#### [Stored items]
########
One subsystem of AGORA2 Enterococcus saccharolyticus ATCC 43076, a genome-scale metabolic model of Enterococcus saccharolyticus ATCC 43076, version 2.01: 29 reactions and 39 genes.

- 5-Aminopentanoate + Lipoate <-> dihydrolipoate + H+ + D-proline in the cytosol. 5-Aminopentanoate:lipoate oxidoreductase (cyclizing) (EC 1.4.1.12, 1.21.4.1), encoded by WP_016175513.1.
- 5-Deoxyadenosine + H2O -> 5-deoxyribose + Adenine in the cytosol. 5-deoxyadenosine nuclosidase, no gene assigned.
- N-acetyl-L-glutamate(2-) + ATP -> N-acetyl-L-gamma-glutamyl phosphate(3-) + ADP in the cytosol. acetylglutamate kinase (EC 2.7.2.8), encoded by 1139996.4.2021_19_1.peg.
- N(2)-acetyl-L-ornithine + 2-Oxoglutarate <-> 2-acetamido-5-oxopentanoate + L-glutamate in the cytosol. acetylornithine transaminase (EC 2.6.1.11), encoded by 1139996.4.2022_7.peg.
- ATP + L-glutamate -> ADP + L-Glutamate 5-phosphate in the cytosol. glutamate 5-kinase (EC 2.7.2.11), encoded by 1139996.4.333.peg.
- L-Glutamate 5-phosphate + H+ + NADPH <-> L-Glutamate 5-semialdehyde + NADP+ + phosphate in the cytosol. Glutamate-5-semialdehyde dehydrogenase, reversible (EC 1.2.1.41), encoded by 1139996.4.334.peg.
- 4-Guanidinobutanamide + H2O -> 4-Guanidinobutanoate + Ammonium in the cytosol. amidase (EC 3.5.1.4), encoded by I572_RS12935 or I572_RS11055.
- 4-Guanidinobutanoate + H2O <-> 4-Aminobutanoate + Urea in the cytosol. 4-Guanidinobutanoate amidinohydrolase, encoded by I572_RS08880.
- 4-Aminobutanoate + L-arginine <-> 4-Guanidinobutanoate + Ornithine in the cytosol. L-Arginine:glycine amidinotransferase, encoded by I572_RS03245.
- Ornithine -> Ammonium + L-proline in the cytosol. ornithine cyclodeaminase (EC 4.3.1.12), encoded by 1139996.4.1114.peg.
- NADP+ + L-proline <-> 1-Pyrroline-5-carboxylate + 2 H+ + NADPH in the cytosol. L-ProlineNADP+ 5-oxidoreductase (EC 1.5.1.2), encoded by WP_016173836.1 or I572_RS00055 or WP_016176380.1 or WP_016174025.1 or I572_RS02960 or I572_RS02015.
- NAD+ + L-proline -> 1-Pyrroline-5-carboxylate + 2 H+ + NADH in the cytosol. L-ProlineNAD+ 5-Oxidoreductase (EC 1.5.1.2, 1.5.99.8), encoded by I572_RS02015 or I572_RS02960 or WP_016176380.1 or I572_RS00055 or WP_016174025.1 or WP_016173836.1.
- H2O + 2-Phenylacetamide -> Ammonium + phenylacetate in the cytosol. amidase (EC 3.5.1.4), encoded by I572_RS11055 or I572_RS12935.
- Acetamide + H2O -> Acetate + Ammonium in the cytosol. amidase (EC 3.5.1.4), encoded by I572_RS11055 or I572_RS12935.
- Acrylamide + H2O -> acrylate + Ammonium in the cytosol. amidase (EC 3.5.1.4), encoded by I572_RS11055 or I572_RS12935.
- L-arginine + H2O -> L-citrulline + Ammonium in the cytosol. Arginine deiminase (EC 3.5.3.6), encoded by I572_RS01225 or I572_RS01225.
- L-arginine + H+ -> agmatinium(2+) + CO2 in the cytosol. arginine decarboxylase (EC 4.1.1.19), encoded by I572_RS02160.
- agmatinium(2+) + H2O -> Putrescine + Urea in the cytosol. agmatinase (EC 3.5.3.11), encoded by I572_RS02170 or WP_016173867.1.
- Putrescine + Spermidine <-> trimethylenediaminium + Homospermidine in the cytosol. Spermidine:putrescine 4-aminobutyltransferase, encoded by I572_RS05020.
- 2 Putrescine <-> Homospermidine + Ammonium in the cytosol. Putrescine:putrescine 4-aminobutyltransferase (ammonia-forming), encoded by I572_RS05020.
- ATP + CO2 + Ammonium <-> ADP + Carbamoyl phosphate + 2 H+ in the cytosol. Carbamate kinase (EC 2.7.2.2), encoded by WP_016175865.1 or I572_RS12260.
- N(2)-acetyl-L-ornithine + Carbamoyl phosphate -> N-Acetyl-L-citrulline + phosphate in the cytosol. N-acetylornithine carbamoyltransferase (EC 2.1.3.9), encoded by WP_016175044.1 or I572_RS08055.
- 2-Oxoglutarate + erythro-4-hydroxy-L-glutamate(1-) -> 4-hydroxy-2-oxoglutarate(2-) + L-glutamate in the cytosol. L-Erythro-4-Hydroxyglutamate:2-Oxoglutarate Aminotransferase (EC 2.6.1.1), encoded by I572_RS00475 or I572_RS06505 or WP_016174726.1 or WP_016175223.1 or I572_RS08475 or I572_RS08960 or I572_RS06910 or I572_RS08465.
- 4-hydroxy-2-oxoglutarate(2-) <-> glyoxylate + Pyruvate in the cytosol. 2-dehydro-3-deoxy-phosphogluconate aldolase (EC 4.1.2.14), encoded by (I572_RS09905 and I572_RS09905) or I572_RS09905.
- gamma-glutamyl-gamma-butyraldehyde + H2O + NADP+ <-> gamma-glutamyl-gamma aminobutyric acid + 2 H+ + NADPH in the cytosol. gamma-glutamyl-gamma aminobutyric acid dehydrogenase (EC 1.2.1.-), encoded by WP_016175870.1 or I572_RS12285.
- gamma-glutamyl-gamma-butyraldehyde + H2O + NAD+ <-> gamma-glutamyl-gamma aminobutyric acid + 2 H+ + NADH in the cytosol. Gamma-glutamyl-gamma aminobutyric acid dehydrogenase, NAD (EC 1.2.1.-), encoded by I572_RS12285 or WP_016175870.1.
- Glutathionylspermidine + H2O -> Reduced glutathione + Spermidine in the cytosol. Glutathionylspermidine amidase (EC 3.5.1.78), encoded by WP_016175206.1.
- 5-Methylthioadenosine + H2O -> 5-Methylthio-D-ribose + Adenine in the cytosol. methylthioadenosine nucleosidase (EC 3.2.2.16), encoded by (I572_RS02450 or I572_RS03630) and (I572_RS02450 or I572_RS03630).
- 2 H2O + 2 H+ + N2-Succinyl-L-arginine -> CO2 + 2 Ammonium + N2-Succinyl-L-ornithine in the cytosol. Succinylarginine dihydrolase (EC 2.6.1.69), encoded by I572_RS01225.

Subsystem: Arginine and proline metabolism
########
#### [Task to carry out]
Transcribe each record exactly. Leave nothing out.

#### [Exercise response]
One subsystem of AGORA2 Enterococcus saccharolyticus ATCC 43076, a genome-scale metabolic model of Enterococcus saccharolyticus ATCC 43076, version 2.01: 29 reactions and 39 genes.

- 5-Aminopentanoate + Lipoate <-> dihydrolipoate + H+ + D-proline in the cytosol. 5-Aminopentanoate:lipoate oxidoreductase (cyclizing) (EC 1.4.1.12, 1.21.4.1), encoded by WP_016175513.1.
- 5-Deoxyadenosine + H2O -> 5-deoxyribose + Adenine in the cytosol. 5-deoxyadenosine nuclosidase, no gene assigned.
- N-acetyl-L-glutamate(2-) + ATP -> N-acetyl-L-gamma-glutamyl phosphate(3-) + ADP in the cytosol. acetylglutamate kinase (EC 2.7.2.8), encoded by 1139996.4.2021_19_1.peg.
- N(2)-acetyl-L-ornithine + 2-Oxoglutarate <-> 2-acetamido-5-oxopentanoate + L-glutamate in the cytosol. acetylornithine transaminase (EC 2.6.1.11), encoded by 1139996.4.2022_7.peg.
- ATP + L-glutamate -> ADP + L-Glutamate 5-phosphate in the cytosol. glutamate 5-kinase (EC 2.7.2.11), encoded by 1139996.4.333.peg.
- L-Glutamate 5-phosphate + H+ + NADPH <-> L-Glutamate 5-semialdehyde + NADP+ + phosphate in the cytosol. Glutamate-5-semialdehyde dehydrogenase, reversible (EC 1.2.1.41), encoded by 1139996.4.334.peg.
- 4-Guanidinobutanamide + H2O -> 4-Guanidinobutanoate + Ammonium in the cytosol. amidase (EC 3.5.1.4), encoded by I572_RS12935 or I572_RS11055.
- 4-Guanidinobutanoate + H2O <-> 4-Aminobutanoate + Urea in the cytosol. 4-Guanidinobutanoate amidinohydrolase, encoded by I572_RS08880.
- 4-Aminobutanoate + L-arginine <-> 4-Guanidinobutanoate + Ornithine in the cytosol. L-Arginine:glycine amidinotransferase, encoded by I572_RS03245.
- Ornithine -> Ammonium + L-proline in the cytosol. ornithine cyclodeaminase (EC 4.3.1.12), encoded by 1139996.4.1114.peg.
- NADP+ + L-proline <-> 1-Pyrroline-5-carboxylate + 2 H+ + NADPH in the cytosol. L-ProlineNADP+ 5-oxidoreductase (EC 1.5.1.2), encoded by WP_016173836.1 or I572_RS00055 or WP_016176380.1 or WP_016174025.1 or I572_RS02960 or I572_RS02015.
- NAD+ + L-proline -> 1-Pyrroline-5-carboxylate + 2 H+ + NADH in the cytosol. L-ProlineNAD+ 5-Oxidoreductase (EC 1.5.1.2, 1.5.99.8), encoded by I572_RS02015 or I572_RS02960 or WP_016176380.1 or I572_RS00055 or WP_016174025.1 or WP_016173836.1.
- H2O + 2-Phenylacetamide -> Ammonium + phenylacetate in the cytosol. amidase (EC 3.5.1.4), encoded by I572_RS11055 or I572_RS12935.
- Acetamide + H2O -> Acetate + Ammonium in the cytosol. amidase (EC 3.5.1.4), encoded by I572_RS11055 or I572_RS12935.
- Acrylamide + H2O -> acrylate + Ammonium in the cytosol. amidase (EC 3.5.1.4), encoded by I572_RS11055 or I572_RS12935.
- L-arginine + H2O -> L-citrulline + Ammonium in the cytosol. Arginine deiminase (EC 3.5.3.6), encoded by I572_RS01225 or I572_RS01225.
- L-arginine + H+ -> agmatinium(2+) + CO2 in the cytosol. arginine decarboxylase (EC 4.1.1.19), encoded by I572_RS02160.
- agmatinium(2+) + H2O -> Putrescine + Urea in the cytosol. agmatinase (EC 3.5.3.11), encoded by I572_RS02170 or WP_016173867.1.
- Putrescine + Spermidine <-> trimethylenediaminium + Homospermidine in the cytosol. Spermidine:putrescine 4-aminobutyltransferase, encoded by I572_RS05020.
- 2 Putrescine <-> Homospermidine + Ammonium in the cytosol. Putrescine:putrescine 4-aminobutyltransferase (ammonia-forming), encoded by I572_RS05020.
- ATP + CO2 + Ammonium <-> ADP + Carbamoyl phosphate + 2 H+ in the cytosol. Carbamate kinase (EC 2.7.2.2), encoded by WP_016175865.1 or I572_RS12260.
- N(2)-acetyl-L-ornithine + Carbamoyl phosphate -> N-Acetyl-L-citrulline + phosphate in the cytosol. N-acetylornithine carbamoyltransferase (EC 2.1.3.9), encoded by WP_016175044.1 or I572_RS08055.
- 2-Oxoglutarate + erythro-4-hydroxy-L-glutamate(1-) -> 4-hydroxy-2-oxoglutarate(2-) + L-glutamate in the cytosol. L-Erythro-4-Hydroxyglutamate:2-Oxoglutarate Aminotransferase (EC 2.6.1.1), encoded by I572_RS00475 or I572_RS06505 or WP_016174726.1 or WP_016175223.1 or I572_RS08475 or I572_RS08960 or I572_RS06910 or I572_RS08465.
- 4-hydroxy-2-oxoglutarate(2-) <-> glyoxylate + Pyruvate in the cytosol. 2-dehydro-3-deoxy-phosphogluconate aldolase (EC 4.1.2.14), encoded by (I572_RS09905 and I572_RS09905) or I572_RS09905.
- gamma-glutamyl-gamma-butyraldehyde + H2O + NADP+ <-> gamma-glutamyl-gamma aminobutyric acid + 2 H+ + NADPH in the cytosol. gamma-glutamyl-gamma aminobutyric acid dehydrogenase (EC 1.2.1.-), encoded by WP_016175870.1 or I572_RS12285.
- gamma-glutamyl-gamma-butyraldehyde + H2O + NAD+ <-> gamma-glutamyl-gamma aminobutyric acid + 2 H+ + NADH in the cytosol. Gamma-glutamyl-gamma aminobutyric acid dehydrogenase, NAD (EC 1.2.1.-), encoded by I572_RS12285 or WP_016175870.1.
- Glutathionylspermidine + H2O -> Reduced glutathione + Spermidine in the cytosol. Glutathionylspermidine amidase (EC 3.5.1.78), encoded by WP_016175206.1.
- 5-Methylthioadenosine + H2O -> 5-Methylthio-D-ribose + Adenine in the cytosol. methylthioadenosine nucleosidase (EC 3.2.2.16), encoded by (I572_RS02450 or I572_RS03630) and (I572_RS02450 or I572_RS03630).
- 2 H2O + 2 H+ + N2-Succinyl-L-arginine -> CO2 + 2 Ammonium + N2-Succinyl-L-ornithine in the cytosol. Succinylarginine dihydrolase (EC 2.6.1.69), encoded by I572_RS01225.

Subsystem: Arginine and proline metabolism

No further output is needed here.